Saturday, December 27, 2014

I want to lose weight, I NEED to lose weight. But where do I begin?

This is a question I'm asked so often. It's a question I asked myself and others too. The truth is that there's no one size fits all plan for everyone. You need to find an exercise routine that works for you. The most important thing is to do something you like, and something you can commit to doing without giving up. But just start somewhere.

For me, I wanted to do a particular workout video I'd seen on the infomercials. But I was so fat at the time, I knew I would probably pass out and die if I tried it. So, I knew I had to work my way up to the type of high intensity workout I wanted to eventually do.

Make sure you check with your doctor before you start any kind of exercise program.

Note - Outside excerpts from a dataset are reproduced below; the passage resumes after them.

Column: 41587_2022_1505_MOESM8_ESM.xlsx-Supplementary_Fig_3i-Unnamed_5
Caption: Statistical source data for Supplementary Fig.3
Genes (480): P3H3 TAF9B CDC6 SEPTIN2 PMPCB ACBD6 DR1 PHC1 TMEM109 ARPC2 RPS16 ZNF22 AXIN1 PPM1F SLC29A1 SLC25A23 CNOT12 PPRC1 MED1 TRAIP PYURF INTS14 HSPH1 CLPP ICMT IRS4 RHOQ TOR1A POU3F2 UBE2J2 MRPL47 CABIN1 DMAC2L PRR12 MED9 AMFR HOXB9 DNAJC17 ATF4 RFNG FZR1 ALDH18A1 HPS3 UBQLN4 PFKL EIF3B PYGO2 POLE NHP2 IGF2BP1 YWHAQ ACTR2 PPOX DDHD2 MYL12A RPL37A SPPL3 ARF3 PLD3 RFXAP BTBD2 TNRC18 SLC2A1 CELF1 ESRRA TLN1 POLDIP2 UQCR10 RPL22 INTS15 TMEM181 SHMT2 NXPE3 NIBAN2 MPRIP MYO1C C2orf68 CYC1 MLLT1 DKC1 SLC2A4RG GTF3C1 PXN TRIM32 MARCHF6 WIPI2 TRAPPC6A ABCA3 CDC37 FRAT2 JARID2 ERGIC3 CNOT1 CAPN10 GGA3 ATG4B SETD7 DCTN3 BACE1 EXOSC5 MICAL3 WDR18 SLC75A1 TICRR NANS STAT5B AGPAT5 PCGF3 MTHFD1L HMGB2 ISG20L2 PPP6R2 C19orf53 FXR1 PRPF8 PINK1 HSF1 SLC1A5 TSEN54 PABPC4 BSDC1 TP53I13 NCAPD2 DAZAP1 DHCR24 CCDC22 THAP11 EIF4EBP2 ESYT2 GTF2H5 SLC25A1 HBS1L GPX3 ASDURF NOP14 DIAPH1 ATP5F1D MDK USF2 MFN2 SPPL2B PNMA8A RPL29 HUWE1 RTL8B CD2BP2 MYC EMC10 KIF1A MKNK2 GRWD1 PGAM1 TIA1 SLC30A5 INTS1 CALM1 DESI1 FSCN1 FBXO5 ALG3 B3GAT3 RPL28 SH3BP2 DYNC2I2 RTN3 GSTK1 BCAP31 BAP1 WASHC2A LTBP4 NACC1 VAMP3 MCAM JUN PSMD8 TSPYL4 UHRF1 ANAPC15 MSN DBNDD2 RNF167 PGGHG AGAP1 GBA2 ZNF579 RBM42 PDCD11 ZNF512B RRM1 AKIRIN2 PTGES2 ZNF318 PIGY HAUS6 AGRN SLC5A6 ALDH3A2 ERH KARS1 ELOB SBF1 SCRIB NDUFS2 KIAA1143 ASPNAT SLC39A1 SEC16A LAPTM4B CTNND1 BOD1 CRTAP U2AF2 FEM1A SIKE1 RPLP0 GRB2 UROD FKBP4 IMMT FOXK2 AAGAB PGRMC1 SND1 NDUFB3 SNAP23 AKT1S1 CHMP6 VEGFA LYPLA1 LAS1L GTF3C2 PTPRF ZBTB35 NOMO2 EIF4G3 CSNK2A1 IK PIK3R2 NRARP NEK6 MCTS1 DDAH1 NSL1 RPL9 OS9 NTHL1 PGD MIMS2 MRPS33 DVL1 PCBP2 MARS2 ST13 STK11 PHF13 AASDHPPT RALGPS2 ANKRD52 PCNX1 TSR3 NSD1 HMOX2 PAQR4 AMMECR1L RAC1 TMEM94 MRPS6 RPUSD4 FAM168B CTSL ZBTB39 TWSG1 MADD MTDH NVL MLEC STIM1 ATP5MJ MRPS2 TPRA1 HECTD1 MCCC2 CDC42 ENSA STK25 ATP13A1 SLC11A2 CMTM6 EDC3 GTF2H3 APP HSPA14 PJA2 ZNF629 NDUFS3 PRELID1 RHOT2 SCP2 RTL6 MPDU1 NAGA IQCB1 TMED5 USP5 TMEM129 OCRL MARCHF7 CEP135 PROSER1 EWSR1 CLTA SRRM2 PSEN2 IRF2BP1 TTYH3 TPM4 ZFTA IGF2R OXCT1 BIRC5 BAD ETFA TIMM21 DHX30 NUP93 PGRMC2 HEXA PACSIN3 FOXM1 SHMT1 GTPBP1 EIF3A HNRNPA1L2 SLC25A36 GORASP2 RAD21 SGSM2 PPP1R9B CKB SCML1 FLNA GAA NOLC1 SF1 NDST1 KRAS PARP4 LAPTM4A CIZ1 STX3 ZNF358 STAU1 VPS9D1 ATG3 AP1B1 AGPAT3 DYNC1H1 DCLRE1A SCAF1 CERCAM HMGA2 PRKDC THOC3 OCIAD1 COP1 ACTMAP SELENOK KATNB1 NR2F1 PFKP MBOAT7 HGS TCOF1 LAP3 TTC3 CRY1 SETD1A RCC2 RPL15 HSPBP1 RPSA2 KEAP1 WARS1 SPRN TRAPPC10 AMOTL1 TMEM219 AKT2 NFX1 NID1 H2AZ2 GPT2 AP2B1 UBFD1 CYB5B RPL19 FSD1 PSMD13 KCTD3 PUS1 CCDC85C DNMT1 CRKL DRG1 EXT1 USP36 RBMXL1 IBA57 PSMB2 MPG WDR62 ANAPC13 SH3PXD2A SDR39U1 GTPBP2 WNK1 VPS35 NUDT1 STEEP1 USP19 KIF4A PRUNE1 SNU13 B4GALT2 ATXN10 C11orf58 OGDH GTF3C6 SORT1 MCM5 SPTAN1 MNAT1 TMEM161A SNAP29 SZT2 HTT AK2 HNRNPUL2 CAPRIN1 MCM3AP ZNF664 FDFT1 DAG1 CSTB TRIM41 WLS RIMS3 DHCR7 BCL2L2 TRIP6 RNF166 ZNF74 MED13L DOLK NIP7 POGK SETD3 TNKS PSAP RBX1 NAPRT CEP170B PLK1 XPOT HYOU1 ABHD17A SRCAP FBRS NUP210 SNRNP200 C1orf159 MEX3C RPUSD1 ZNF598 MRPL52 STC2 SH2B1 GPR137 PRXL2B IPO7

Column: 41587_2022_1505_MOESM8_ESM.xlsx-Supplementary_Fig_3i-Unnamed_9
Caption: Statistical source data for Supplementary Fig.3
Genes (731): PTGES3 HSP90AA1 PTPRF MET AGRN CALR POLR1A GLIS2 SKIC8 LEPROT DKC1 RNF187 MGRN1 EHD1 MPG AMOTL2 HNRNPL MAP3K11 CYB5B ALDH18A1 ANKRD33B NUTF2 RAB11FIP5 HSPA4 GPC1 LAPTM4A TPRA1 PRSS23 MFGE8 NUCLEOLIN TAF9B RPLP0 ITPK1 ATP5F1D EWSR1 NRBP1 RTL8A EFHD2 TCP1 YARS2 CTDNEP1 C19orf53 MITD1 PIEZO1 TTYH3 WWC2 TLN1 ANXA2 FLII PKN1 ARF3 NPTX1 GTF2I NCOR2 HSPBP1 GAPDH NDUFV1 ATP6V1G1 DIAPH1 PRRC2B HARS2 COL4A2 KCTD1 SLC6A6 DLEC1 HPS3 RPL22 BAX SERBP1 SNRNP25 ZBTB7B GAA CLSTN1 ACTG1 RAB5IF MAP2K3 SCP2 DDHD2 ABHD17A TCOF1 MRPS2 MRC2 SPNS1 PSAT1 CHMP2A HNRNPUL1 LRPPRC SMAD3 YWHAQ PRC1 MSH2 FOXM1 EPHB4 MTCL1 DGKZ APP AP2B1 ADA ROCK1 LTBP3 OCIAD1 TGOLN2 SAT2 PRR13 WARS1 NUDT1 PDXK PWP1 ITGA3 CLIP1 NEDD9 FBXO21 NOP56 THAP4 EGFL7 FOSL2 PELP1 GDI2 EEF2 ZNF579 RAP2B S100A10 UBA2 RRBP1 DAPK1 POLDIP2 UBR4 MBOAT7 RP2 TMEM94 FADS1 E2F1 FZD2 MTDH STT3B RAD21 KMT2B DIMT1 CTDSP1 GSDME ZFP36L1 MLF2 LONP1 POLR2L LEMD3 SLC2A1 SSR2 GTF3C6 CUEDC1 ASAP1 AXL YWHAZ SCO1 HSP90B1 TPM1 MSN CNP CEP170B EIF1 KHSRP NR1H2 VPS51 SLC25A1 PAPPA FBXL18 THOC3 KLHL5 HEXA GGA3 NOMO2 SIPA1L3 SCD HGS SEC61A1 ANAPC5 MBD3 SMG5 AXIN1 ACOT2 HMGA1 WDR6 GADD45GIP1 TAGLN2 ERCC3 TPR EIF2AK4 ITGAV CANT1 UQCC3 INTS15 AHNAK FKBP2 BCL9L WWTR1 ATIC ICMT AMZ2 LIMCH1 MARVELD1 SLC26A2 AP1B1 TM4SF1 SF1 GRSF1 SEPTIN10 DST CDC37 MLLT1 PTPRJ PLAA CALM1 PSME3 XPO1 IER5 WDR45B DVL1 ESYT2 UBB SEPTIN9 CIC MAP4 KRT18 FBXW5 MFN2 PTPN1 PRKDC TM4SF18 CAPRIN1 KRT19 NRG1 PSMB2 ERH FN1 LAMC1 GSK3A DNM1 EPHA2 CD2BP2 WDR5 CKAP5 ATP5MC2 CCND3 NUDCD3 PLCD3 PGAM5 HMOX2 HNRNPR DHCR24 KIFC3 MCM6 TM9SF3 SMARCC1 HNRNPAB TAX1BP3 ARGLU1 ATG3 TRNP1 PPM1B PRMT2 UBAP2L TGIF1 SCRIB ATP2A2 HSPG2 KCTD3 ABHD4 PPP1R9B RRM2 CCND1 PEG10 LAPTM4B MPDU1 TIMM22 STC2 DAZAP1 EPHB2 NRDC METTL2A TRIB3 ERO1A LAS1L AEN RNF167 SLC7A5 CLN6 KIDINS220 SEC16A COTL1 ESYT1 MED1 RAI1 PFKP RAC1 UQCRQ METTL16 MPZL1 AKR1C2 EIF4H ZNF316 ANAPC13 SHC1 MAP7 EPHX1 THBS1 NQO2 TBC1D10B RBBP7 SCAF1 INTS1 PLK1 AMFR PFDN1 NCKAP1 DUT EMP3 PIK3R2 AP1M1 ZBTB7A ARRDC1 MED13L STAG2 DAG1 APLP2 SUZ12 PRKCA GNB5 TSR3 TESK1 CCNI SLC25A43 FASTKD4 TUBA1B NEK6 GNAL NCAPD2 EIF4EBP2 FAM199X ZMAT2 KCMF1 MMP24 CAVIN1 BAK1 DBNDD1 PSAP PTCD1 MRPS7 DROSHA NDST1 LMNB2 OS9 OSGIN1 POLD2 TIMM13 SEPHS2 OCRL WDR62 KIAA0930 CDS2 CYRIB NOP14 RPL15 FASN KCTD15 EPS8L2 PGGHG NXN HSPA2 CHLSN MEIS3 SMARCE1 CASC3 SCARA3 PSMD11 CSK FADS2 TFRC RNF216 MAFK RBX1 EEF1A2 PHC1 GALNT10 RRP12 CDC42 EGFR TNS3 RPUSD1 CNOT12 SLC2A4RG TWSG1 COL7A1 SH3BP5L ZNF598 MYC WNK1 ZFAND5 MEGF8 SNRNP200 MLPH YME1L1 PGRMC2 C1orf159 SPR TMEM219 ADAM10 TEAD1 DAPK3 NLN RPL36 FLNB BAD ARL1 ALDH3A1 STK11 GRHPR MPRIP RPL35A SAMD4B RBM47 ARF5 EIF4A1 ENTR1 NDUFB3 VCL GIPC1 HIP1 METTL13 ELOB CAPNS1 FKBP1A MAFG TNRC18 MCFD2 CTNNA1 KRT83 POLE PGD SERPINE2 RPL10 KRR1 SAFB2 TP53I3 ERGIC1 SON UNC119B CDR2L IGFBP6 ARL6IP1 AKT1S1 MLEC DHX57 FAT1 BRI3 GTF3C5 FTSJ3 NUCB1 CDC6 MED13 CUL3 LMF2 TNFRSF10B TWIST2 FTL ACTR2 AK2 IK INF2 CELF1 PJA2 MYH9 GRB2 RSPO3 EIF4G1 VCP ANP32A PHF20 APMAP NTHL1 LAMB1 MGAT1 CHD3 MYDGF UBE2I MRPS16 DDB1 DOCK5 MYADM GNG12 LTBR RPL19 SHARPIN THOP1 TMEM109 TAOK1 RECQL4 BCAR3 DCTN3 CLTA MKI67 TIMP2 FBN1 KRT86 DCBLD2 CYREN TP53I13 MRTO4 AGO1 CSGALNACT1 CCDC85C NASP DNMT1 TES PRPF8 EML4 SLC29A1 ARHGAP35 ZNF664 BIRC5 SERPINE1 RBM42 IRF2BPL LIF IRF2BP2 BOP1 CCT7 ATN1 ARPC2 BCL7C JUN RPS23 SOX12 VAMP3 SYNC MRPL58 ANKRD52 UBE2M BCL2L2 TIMELESS CSTF1 CTNND1 AGPAT5 FLNA FAM168B TRAF3 MYO1C INO80B ANKRD40 BUD31 SLC38A10 IGF1R PPAN YBX1 NOP16 YWHAB GALNT14 SLC4A2 DYNC1H1 TUBA1A CPSF6 C2orf68 VKORC1 AKR1C4 IPO9 TPM4 NIBAN2 PTP4A2 PTGES2 POLG SRXN1 PLEC CACYBP RPL28 SEC63 LMCD1 ESRRA UBQLN4 FBLIM1 LZTS2 HMGB2 ATRN TRIP6 TBL3 CLTC NECTIN2 ATP5MJ CDC25B CENPM DCAF6 SFN GNA13 MRPL21 PLCXD1 CYC1 ATF4 SEPTIN2 MFSD12 KMT2D PCBP1 EIF5B STAT1 SMC3 CMTM6 TGM2 CDC42EP1 PGAM1 ANKLE2 IGF2BP1 USP9X TCF25 BTBD2 RNF114 KRT80 RBM23 B3GAT3 SF3B2 NAA38 UNC93B1 EIF3B HSF1 NACC1 SLC5A6 BCAP31 BZW1 ALKBH5 RBM12 FJX1 HMCES IAH1 CIT SYNPO PRXL2B SMOX MRPS10 NIP7 ALDH3A2 PARP4 TEDC1 DNM1L ERF RBCK1 CHMP6 SACS CLPP ANLN RNF149 CTNNB1 NACA PFAS SGSM2 CELSR1 NOLC1 AHCYL1 SLC75A1 H3-3B LAMA5 SIGIRR EDC3 HSP90AB1 POGK NFIC KIF1C CHD1L G3BP1 IMMT CCDC85B WAC TMEM165 LARP1 RHPN2 ANAPC15 MYO10 SND1 DHCR7 GTF2H5 MAP4K4 GDI1 PFDN4 UBTF KATNB1 PCBD1 RBMXL1 RAB34 TGFBR2 SNU13 SPCS1 ALKBH7 SLC38A1 LRRFIP1 PLEKHG3 BCAM DDX21 ZNF768 GTF3C2 DHX15 IARS2 AGPAT3 CDC42EP4 MYO1E ARFIP2 GRWD1 DRG1 JAG1 SRRM2 SLC35B1 SPTAN1 ERLEC1 SLC1A5 TTL RRM1 ACBD6 ACTB CAND1 TPCN1 KRT81 JAG2 GTF2F1 MORF4L2 H2AZ2 KIF4A DYNC2I2 SPATS2L ANTKMT USF2 METRN POLR3C PRELID1 NF2 FKBP4 EIF3A CRIP1 NUP210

I started with the basics. I kept a notepad on my mantle in the living room. On the notepad, I'd write at least 5 exercises to do that day. My goal at first was to do 100 of each exercise throughout the day between about 7 AM and 2 PM. I'd pick things like squats, lunges, jumping jacks, push ups (on my knees at first), chair dips, crunches, burpees, mountain climbers, etc. I'd do them 5 or 10 at a time and I kept tally marks on the notepad as I completed each set. If I got to the 100 reps of each exercise early, I'd do as many more as I could before 2 PM. All of this was done with my 3 kids underfoot. When you do exercises 5 or 10 at a time, it really doesn't take that long to do. But it can get you moving and get your heart rate up, burn calories, and get your mindset in the right place.

This was how I lost the first 47 pounds. I lost that weight without a gym, without any equipment, without spending any money, without a trainer, and without any free time. After all, I'm a busy mom, I don't have free time. But I can make time for a few minutes at a time to do 10 squats or 10 burpees, etc. Small changes add up quickly.